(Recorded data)
_____

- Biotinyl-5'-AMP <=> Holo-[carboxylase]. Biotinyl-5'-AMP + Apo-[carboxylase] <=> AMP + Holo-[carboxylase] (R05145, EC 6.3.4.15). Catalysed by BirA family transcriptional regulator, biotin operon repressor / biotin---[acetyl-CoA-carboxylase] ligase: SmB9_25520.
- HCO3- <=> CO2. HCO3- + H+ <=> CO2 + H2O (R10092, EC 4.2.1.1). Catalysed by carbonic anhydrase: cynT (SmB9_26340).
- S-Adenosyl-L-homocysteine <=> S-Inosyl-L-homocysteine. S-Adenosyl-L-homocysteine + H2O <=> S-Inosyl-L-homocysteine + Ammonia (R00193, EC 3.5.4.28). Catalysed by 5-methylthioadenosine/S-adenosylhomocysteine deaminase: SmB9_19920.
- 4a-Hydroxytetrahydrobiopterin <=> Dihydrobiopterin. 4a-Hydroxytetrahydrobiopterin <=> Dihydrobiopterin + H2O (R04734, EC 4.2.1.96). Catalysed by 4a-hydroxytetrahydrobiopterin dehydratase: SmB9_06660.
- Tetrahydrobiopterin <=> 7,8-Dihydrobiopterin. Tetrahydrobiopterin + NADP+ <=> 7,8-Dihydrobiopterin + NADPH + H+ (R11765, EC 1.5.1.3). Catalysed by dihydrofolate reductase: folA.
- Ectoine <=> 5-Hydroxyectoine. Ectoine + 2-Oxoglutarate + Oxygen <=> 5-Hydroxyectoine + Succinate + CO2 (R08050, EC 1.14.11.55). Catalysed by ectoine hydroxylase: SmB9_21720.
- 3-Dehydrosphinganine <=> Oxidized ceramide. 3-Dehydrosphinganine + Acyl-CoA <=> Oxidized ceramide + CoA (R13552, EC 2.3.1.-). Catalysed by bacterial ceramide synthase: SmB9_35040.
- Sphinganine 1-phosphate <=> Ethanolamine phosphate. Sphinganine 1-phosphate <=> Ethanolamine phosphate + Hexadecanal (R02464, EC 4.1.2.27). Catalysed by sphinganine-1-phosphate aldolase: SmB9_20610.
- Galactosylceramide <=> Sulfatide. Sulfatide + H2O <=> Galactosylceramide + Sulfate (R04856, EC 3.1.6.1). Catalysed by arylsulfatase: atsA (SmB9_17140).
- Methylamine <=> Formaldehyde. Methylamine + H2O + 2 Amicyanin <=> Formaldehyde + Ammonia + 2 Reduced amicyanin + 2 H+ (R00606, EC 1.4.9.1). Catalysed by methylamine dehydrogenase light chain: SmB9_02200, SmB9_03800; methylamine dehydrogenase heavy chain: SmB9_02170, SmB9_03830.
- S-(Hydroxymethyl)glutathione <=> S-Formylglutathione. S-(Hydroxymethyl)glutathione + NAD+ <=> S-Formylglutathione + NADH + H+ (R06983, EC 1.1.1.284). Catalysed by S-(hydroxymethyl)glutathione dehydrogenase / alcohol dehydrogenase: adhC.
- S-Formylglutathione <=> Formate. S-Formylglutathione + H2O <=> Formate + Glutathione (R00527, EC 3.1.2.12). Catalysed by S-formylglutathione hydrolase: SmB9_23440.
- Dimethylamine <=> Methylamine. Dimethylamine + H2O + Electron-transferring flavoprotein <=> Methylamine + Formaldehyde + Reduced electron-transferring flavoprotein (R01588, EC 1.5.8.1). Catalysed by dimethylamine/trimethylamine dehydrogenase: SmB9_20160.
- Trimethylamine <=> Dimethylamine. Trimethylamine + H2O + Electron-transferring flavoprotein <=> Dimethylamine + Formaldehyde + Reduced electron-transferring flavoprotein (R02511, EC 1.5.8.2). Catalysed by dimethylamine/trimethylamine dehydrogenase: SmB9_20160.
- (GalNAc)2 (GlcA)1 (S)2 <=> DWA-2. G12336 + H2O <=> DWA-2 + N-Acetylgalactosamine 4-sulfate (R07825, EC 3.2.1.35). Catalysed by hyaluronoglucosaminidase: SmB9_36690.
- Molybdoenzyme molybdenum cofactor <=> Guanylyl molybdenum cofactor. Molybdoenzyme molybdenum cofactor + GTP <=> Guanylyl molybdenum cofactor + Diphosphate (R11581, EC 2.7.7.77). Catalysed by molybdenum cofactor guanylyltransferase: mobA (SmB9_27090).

_____

» GOAL OF THE EXERCISE
Lines holding the word "Electron" in the entries above are the ones to pull out. Copy them all.

» RESULT BELOW
- Dimethylamine <=> Methylamine. Dimethylamine + H2O + Electron-transferring flavoprotein <=> Methylamine + Formaldehyde + Reduced electron-transferring flavoprotein (R01588, EC 1.5.8.1). Catalysed by dimethylamine/trimethylamine dehydrogenase: SmB9_20160.
- Trimethylamine <=> Dimethylamine. Trimethylamine + H2O + Electron-transferring flavoprotein <=> Dimethylamine + Formaldehyde + Reduced electron-transferring flavoprotein (R02511, EC 1.5.8.2). Catalysed by dimethylamine/trimethylamine dehydrogenase: SmB9_20160.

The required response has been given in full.